Be a man. Be a goddamned grown-up.

“I get it,” I say with a nod, looking him straight in the eye, “and I’m over it. I’m not exactly proud of myself, either. I should’ve told Mia years ago.”

“Hm,” is Frank’s response, and he doesn’t argue.

Wincing inwardly, heat fanning up from my chest and into my face, I add, “Plus, that last thing I said to you was obviously a lie.”

Your daughter doesn’t want to marry me.

She just wants to fuck me.

“Well.” A grimace passes over my future father-in-law’s face, and he shakes his head, obviously dismissing whatever he was about to say. Instead he just comments briskly, “As long as you know I’ll be happy to call you my son-in-law.”

While, a few feet away, Cameron snickers sarcastically, I acknowledge Frank with a bob of my head. And that’s that. He gives my shoulder a pat and goes back to his seat and his newspaper.

Over by the sink, Gwen suddenly breaks from her conversation with her daughters to say, “Jay? Weren’t you planning to join that humanitarian organization your uncle works for? I think you mentioned that, years ago.”

Out of the frying pan…

While drying off a kitchen knife with a dish towel, Mia’s wincing and throwing me an apologetic look. Clearly, while I had the joy of talking to her dad, she was over there being grilled by her mom and sister about our future plans. Which is something we haven’t exactly figured out ourselves yet, so I’m sure she’s sorry she couldn’t stop her mom from asking.

With a quick shake of my head, I try to let her know it’s okay. Then I tell her mom, “Yeah, I was, but—”

“He is,” Mia interrupts. “And I’m going, too.”

Uh. What?

My jaw drops. The rest of the room kind of fades out, and I’m just standing there, staring at her with a buzzing sound in my ears.

Does she mean it? Or is she just saying it because…well, why? If she’s trying to stop the questioning, she should’ve let me finish talking.

And yeah, we discussed all of this some more last night, but that ended with her reiterating that she needed to give it more thought, and I definitely got the sense that she wasn’t nearly ready to get on board with the idea.

Her family seems as stunned as I am, and the silence that follows her announcement is heavy and long.

“What?” Paige finally bursts out, her eyes wild as she darts them between her sister and me.

“I’m going to get my midwife certification while he finishes residency,” Mia explains, “and then we’ll go together.”

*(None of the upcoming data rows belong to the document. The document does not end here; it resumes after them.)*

A KEGG ortholog group

Functional classification
KEGG Orthology (KO) > Brite Hierarchies > Protein families: genetic information processing > Ubiquitin system
Ubiquitin system > Ubiquitin ligases (E3) > Multi subunit Ring-finger type E3 > SCF complex > Target recognizing subunit (F-box)

This ortholog is F-box and leucine-rich repeat protein 9.
KEGG ortholog K10275
Symbol: FBXL9, LRRC29

Genes in model organisms
Mus musculus (house mouse): Fbxl9
Drosophila melanogaster (fruit fly): CG12402, CG8272
Rattus norvegicus (rat): Lrrc29
Danio rerio (zebrafish): fbxl9

References
Winston JT et al. A family of mammalian F-box proteins. Curr Biol 9:1180-2 (1999) doi:10.1016/S0960-9822(00)80021-4
Organism: Pseudomonas aeruginosa PAO1
Location: Outer Membrane Vesicle
General function: biosynthetic process, single-species biofilm formation
Specific function: transferase activity, transferring glycosyl groups, transferase activity, transferring glycosyl groups

Gene Ontology:
Component: membrane
Function: transferase activity, transferring glycosyl groups; transferase activity, transferring glycosyl groups
Process: biosynthetic process; single-species biofilm formation

Protein: probable glycosyl transferase WbpJ (wbpJ, PA3147)
- [Air Pollutants results in increased abundance of [Ozone co-treated with Soot]] which results in decreased expression of APBB1IP mRNA (PMID 34911549)
- [Air Pollutants results in increased abundance of Soot] which results in increased expression of APBB1IP mRNA (PMID 34911549)
- [Air Pollutants results in increased abundance of Particulate Matter] which results in increased expression of APC2 mRNA (PMID 32579111)
- [Air Pollutants results in increased abundance of [Ozone co-treated with Soot]] which results in decreased expression of APCDD1 mRNA (PMID 34911549)
- [Air Pollutants results in increased abundance of [Ozone co-treated with Soot]] which results in increased expression of APEH mRNA (PMID 34911549)
- [Air Pollutants results in increased abundance of [Ozone co-treated with Soot]] which results in increased expression of APEX1 mRNA (PMID 34911549)
- [Air Pollutants results in increased abundance of Ozone] which results in increased expression of APEX1 mRNA (PMID 34911549)
- [Air Pollutants results in increased abundance of Ozone] which results in decreased expression of APH1C mRNA (PMID 27106289)
- [Air Pollutants results in increased abundance of [Ozone co-treated with Soot]] which results in increased expression of APIP mRNA (PMID 34911549)
- [Air Pollutants results in increased abundance of Ozone] which results in decreased expression of APITD1 mRNA (PMID 27106289)
- [Air Pollutants results in increased abundance of Ozone] which results in increased expression of APITD1 mRNA (PMID 27106289)
- [Air Pollutants results in increased abundance of [Ozone co-treated with Soot]] which results in decreased expression of APLN mRNA (PMID 34911549)
- [Air Pollutants results in increased abundance of [Ozone co-treated with Soot]] which results in decreased expression of APLNR mRNA (PMID 34911549)
- [Air Pollutants results in increased abundance of Ozone] which results in decreased expression of APLNR mRNA (PMID 34911549)
- [Air Pollutants results in increased abundance of Particulate Matter] which results in increased expression of APLP1 mRNA (PMID 32579111)
- [Air Pollutants results in increased abundance of Particulate Matter] which results in increased expression of APMAP mRNA (PMID 29883952)
- [Air Pollutants results in increased abundance of Particulate Matter] which results in decreased expression of APOA4 mRNA (PMID 32780721)
- [Air Pollutants results in increased abundance of Particulate Matter] which results in decreased expression of APOA5 mRNA (PMID 36858098)
- [Air Pollutants results in increased abundance of Ozone] which results in decreased expression of APOBEC2 mRNA (PMID 34911549)
- [Air Pollutants results in increased abundance of Particulate Matter] which results in decreased expression of APOC2 mRNA (PMID 36008994)
- [Air Pollutants results in increased abundance of Particulate Matter] which results in increased expression of APOC4 mRNA (PMID 32846909)
- [Air Pollutants results in increased abundance of [Ozone co-treated with Soot]] which results in increased expression of APOD mRNA (PMID 34911549)
- [Air Pollutants results in increased abundance of [Ozone co-treated with Soot]] which results in decreased expression of APOE mRNA (PMID 34911549)
- [Air Pollutants results in increased abundance of Ozone] which results in decreased expression of APOE mRNA (PMID 34911549)
- [Air Pollutants results in increased abundance of Particulate Matter] promotes the reaction [APOE protein affects the susceptibility to Dietary Fats] (PMID 34673409)
- [[Air Pollutants results in increased abundance of Particulate Matter] promotes the reaction [APOE protein affects the susceptibility to Dietary Fats]] which affects the abundance of Cholesterol (PMID 34673409)
- [[Air Pollutants results in increased abundance of Particulate Matter] promotes the reaction [APOE protein affects the susceptibility to Dietary Fats]] which affects the abundance of Cholesterol, HDL (PMID 34673409)
- [[Air Pollutants results in increased abundance of Particulate Matter] promotes the reaction [APOE protein affects the susceptibility to Dietary Fats]] which affects the abundance of Cholesterol, LDL (PMID 34673409)
- [[Air Pollutants results in increased abundance of Particulate Matter] promotes the reaction [APOE protein affects the susceptibility to Dietary Fats]] which affects the abundance of Lipids (PMID 34673409)
- [[Air Pollutants results in increased abundance of Particulate Matter] promotes the reaction [APOE protein affects the susceptibility to Dietary Fats]] which affects the abundance of Triglycerides (PMID 34673409)
- [[Air Pollutants results in increased abundance of Particulate Matter] promotes the reaction [APOE protein affects the susceptibility to Dietary Fats]] which affects the expression of CCL2 mRNA (PMID 34673409)
- [[Air Pollutants results in increased abundance of Particulate Matter] promotes the reaction [APOE protein affects the susceptibility to Dietary Fats]] which affects the expression of CCL2 protein (PMID 34673409)
- [[Air Pollutants results in increased abundance of Particulate Matter] promotes the reaction [APOE protein affects the susceptibility to Dietary Fats]] which affects the expression of IL6 mRNA (PMID 34673409)
- [[Air Pollutants results in increased abundance of Particulate Matter] promotes the reaction [APOE protein affects the susceptibility to Dietary Fats]] which affects the expression of IL6 protein (PMID 34673409)
- [[Air Pollutants results in increased abundance of Particulate Matter] promotes the reaction [APOE protein affects the susceptibility to Dietary Fats]] which affects the expression of LEP protein (PMID 34673409)
- [[Air Pollutants results in increased abundance of Particulate Matter] promotes the reaction [APOE protein affects the susceptibility to Dietary Fats]] which affects the expression of ROR2 mRNA (PMID 34673409)
- [[Air Pollutants results in increased abundance of Particulate Matter] promotes the reaction [APOE protein affects the susceptibility to Dietary Fats]] which affects the expression of ROR2 protein (PMID 34673409)
- [[Air Pollutants results in increased abundance of Particulate Matter] promotes the reaction [APOE protein affects the susceptibility to Dietary Fats]] which affects the expression of TNF mRNA (PMID 34673409)
- [[Air Pollutants results in increased abundance of Particulate Matter] promotes the reaction [APOE protein affects the susceptibility to Dietary Fats]] which affects the expression of TNF protein (PMID 34673409)
- [[Air Pollutants results in increased abundance of Particulate Matter] promotes the reaction [APOE protein affects the susceptibility to Dietary Fats]] which affects the expression of WNT5A mRNA (PMID 34673409)
- [[Air Pollutants results in increased abundance of Particulate Matter] promotes the reaction [APOE protein affects the susceptibility to Dietary Fats]] which affects the expression of WNT5A protein (PMID 34673409)
- [Air Pollutants results in increased abundance of Particulate Matter] which results in decreased expression of APOE mRNA (PMID 20932730)
A KEGG ortholog group

Pathways:
Homologous recombination (map03440)

Diseases:
Immunodeficiency associated with DNA repair defects (H00094)

Functional classification:
KEGG Orthology (KO) > Brite Hierarchies > Protein families: genetic information processing > DNA repair and recombination proteins
DNA repair and recombination proteins > Eukaryotic type > DSBR (double strand breaks repair) > HR (homologous recombination) > SMC5-SMC6 complex

This ortholog is non-structural maintenance of chromosomes element 3.
KEGG ortholog K22823
Symbol: NSMCE3, NSE3

Genes in model organisms:
Homo sapiens (human): NSMCE3
Mus musculus (house mouse): Nsmce3, Nscme3l
Drosophila melanogaster (fruit fly): MAGE
Saccharomyces cerevisiae (budding yeast): NSE3
Rattus norvegicus (rat): Mageb10, Nsmce3
Danio rerio (zebrafish): ndnl2

References:
Taylor EM et al. Identification of the proteins, including MAGEG1, that make up the human SMC5-6 protein complex. Mol Cell Biol 28:1197-206 (2008) doi:10.1128/MCB.00767-07
Hu B et al. Qri2/Nse4, a component of the essential Smc5/6 DNA repair complex. Mol Microbiol 55:1735-50 (2005) doi:10.1111/j.1365-2958.2005.04531.x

There’s another loaded pause, and I shift my weight from one foot to the other while I try to get a handle on how I’m feeling about this. If she’s serious—and she seems to be—then I’m over the fucking moon about it. I meant every single word when I told her I wasn’t going to leave her, that she’s more important to me than anything.

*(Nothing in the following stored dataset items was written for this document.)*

Organism: Bos taurus
Type: enzyme
EC: 3.1.3.16
General function: Signal transduction mechanisms
Specific function: Protein phosphatase that associates with over 200 regulatory proteins to form highly specific holoenzymes which dephosphorylate hundreds of biological targets. Protein phosphatase 1 (PP1) is essential for cell division, and participates in the regulation of glycogen metabolism, muscle contractility and protein synthesis. Dephosphorylates RPS6KB1. Involved in regulation of ionic conductances and long-term synaptic plasticity. May play an important role in dephosphorylating substrates such as the postsynaptic density-associated Ca(2+)/calmodulin dependent protein kinase II. Component of the PTW/PP1 phosphatase complex, which plays a role in the control of chromatin structure and cell cycle progression during the transition from mitosis into interphase. In balance with CSNK1D and CSNK1E, determines the circadian period length, through the regulation of the speed and rhythmicity of PER1 and PER2 phosphorylation. May dephosphorylate CSNK1D and CSNK1E (By similarity).

Associated metabolites:
Iron; Glycogen; Manganese

Protein: Serine/threonine-protein phosphatase PP1-gamma catalytic subunit (gene PPP1CC, UniProt P61287, BMDBP00649)
Regulator: MSL acetyltransferase
Type: complex
Organism: Homo sapiens
Identifier: SIGNOR-C344
Members: MSL1, MSL3, KAT8, MSL2

Targets:
1. MSL acetyltransferase (complex) down-regulates the activity of H4C1 by acetylation at Lys17. PMID 16227571
2. MSL acetyltransferase (complex) down-regulates the activity of H2BC1 by monoubiquitination at Lys36. PMID 21726816
3. MSL acetyltransferase (complex) down-regulates the activity of H2BC11 by monoubiquitination at Lys35. PMID 21726816
4. MSL acetyltransferase (complex) down-regulates the activity of H2BC12 by monoubiquitination at Lys35. PMID 21726816
5. MSL acetyltransferase (complex) down-regulates the activity of H2BC13 by monoubiquitination at Lys35. PMID 21726816
6. MSL acetyltransferase (complex) down-regulates the activity of H2BC14 by monoubiquitination at Lys35. PMID 21726816
7. MSL acetyltransferase (complex) down-regulates the activity of H2BC15 by monoubiquitination at Lys35. PMID 21726816
8. MSL acetyltransferase (complex) down-regulates the activity of H2BC17 by monoubiquitination at Lys35. PMID 21726816
9. MSL acetyltransferase (complex) down-regulates the activity of H2BC18 by monoubiquitination at Lys35. PMID 21726816
10. MSL acetyltransferase (complex) down-regulates the activity of H2BC20P by monoubiquitination at Lys35. PMID 21726816
11. MSL acetyltransferase (complex) down-regulates the activity of H2BC3 by monoubiquitination at Lys35. PMID 21726816
12. MSL acetyltransferase (complex) down-regulates the activity of H2BC4 by monoubiquitination at Lys35. PMID 21726816
13. MSL acetyltransferase (complex) down-regulates the activity of H2BC5 by monoubiquitination at Lys35. PMID 21726816
14. MSL acetyltransferase (complex) down-regulates the activity of H2BC9 by monoubiquitination at Lys35. PMID 21726816
15. MSL acetyltransferase (complex) down-regulates the activity of H2BS1 by monoubiquitination at Lys35. PMID 21726816
16. MSL acetyltransferase (complex) down-regulates the activity of H2BU1 by monoubiquitination at Lys35. PMID 21726816
17. MSL acetyltransferase (complex) down-regulates the activity of H2BW1 by monoubiquitination. PMID 21726816
18. MSL acetyltransferase (complex) down-regulates the activity of H2BW2 by monoubiquitination at Lys35. PMID 21726816
19. MSL acetyltransferase (complex) down-regulates the activity of Histone H2B (protein family) by monoubiquitination. PMID 21726816
Organism: Homo sapiens

Components:
- MLH1 (DNA mismatch repair protein Mlh1, UniProt P40692)
- MLH3 (DNA mismatch repair protein Mlh3, UniProt Q9UHC1)

Disease: Any hereditary nonpolyposis colon cancer in which the cause of the disease is a mutation in the MLH3 gene [MONDO:0013725].
Rhea reactions: 3.1.-.-, RHEA:13065
Reactome: R-HSA-914134
Evidence: biological system reconstruction evidence based on paralogy evidence used in manual assertion (ECO:0005546)
References: PMID 11292842, PMID 38348856

Complex: MutLgamma endonuclease complex
Complex Portal accession: CPX-9961

Mn2+-dependent endonuclease which nicks a DNA strand containing a pre-existing nick, presumably to provide an entry site for a mispair excision reaction. Required for DNA mismatch repair (MMR), correcting base-base mismatches and insertion-deletion loops resulting from DNA replication, DNA damage or from recombination events between non-identical sequences during meiosis. ATP binding induces a conformational change in the MutSalpha/MSH2-MSH6 (CPX-80) and MutSbeta/MSH2-MSH3 (CPX-77) complexes which converts these to a clamp form that slides along the DNA and leads to recruitment of MutLalpha/MLH1-PMS2 (CPX-9901), MutLbeta/MLH1-PMS1 (CPX-9941) and MutLgamma/MLH1-MLH3. May play a role inthe repair of specific insertions/deletions.

Gene Ontology: MutLgamma complex (GO:0097587); ATP hydrolysis activity (GO:0016887); ATP binding (GO:0005524); endonuclease activity (GO:0004519); meiotic mismatch repair (GO:0000710); nucleus (GO:0005634); mismatched DNA binding (GO:0030983)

But that doesn’t mean I wasn’t dreading the possible disappointment of her deciding she didn’t want to do it.

“Don’t they operate in war zones?” Gwen asks at length with worry in her countenance.

“And places where there’s Ebola and plague and shit,” Cameron supplies, helpful as always. “Like, literally, shit. Dysentery, cholera—”

While Mia rolls her eyes at her brother, I point out, “We don’t have the experience to be stationed anywhere truly dangerous.”

“And what happens when you do get the experience?” This chilly inquiry comes from Frank, who’s put down his paper and is glowering at us, his arms crossed at the chest.

“All right, stop.” Mia puts her hands on her hips. “Can we not do this right now, please?”

Frank’s mouth clamps shut, his nostrils flaring. When Mia only narrows her eyes at him, daring him to continue, he transfers his piercing glare from her to me.

I’m right for her. I’m good enough.

I have no patience for this. I really don’t. I’m not going to spend the next few decades butting heads with this guy. Mia’s not his little girl anymore. He needs to get over it.

“I would never let her get hurt,” I tell my future father-in-law coldly, my heart racing.

“Jay!” Mia throws her hands up, looking exasperated and annoyed.

Yeah, I get it. She thinks I shouldn’t indulge her dad’s obvious need to argue about this. And maybe she’s right, but I can’t stop myself. Because enough already. As I meet her eyes across the room, I try to silently communicate that to her before I turn back to Frank.

Something shifts in his expression. I can’t really describe the look he’s giving me, except it reminds me of a dog that lies down to show obeisance—slowly and reluctantly, yes, but he does it, and he’s not trying to hide it.

So I guess my measured and emphatic tone gave him exactly the message I intended. She’s mine now. Mine to love, mine to live with, and mine to keep safe.

And that’s the end of that topic. Frank returns to his newspaper, Cameron says he’ll be upstairs and to text him when the attorney arrives, and Gwen goes off to probably do one of the multitudes of chores around the house that seems to keep her happily busy. Paige stays, though, leaning back against the counter and staring pensively into space.

Mia comes across the room, and as she reaches me, she wraps her arms around my waist. “You’re amazing,” she whispers, tilting her head back to gaze into my eyes. “I love you, and I can’t wait to spend the rest of my life with you.”

One hand on her back and one behind her head, I pull her closer as I murmur, “No matter where we end up?”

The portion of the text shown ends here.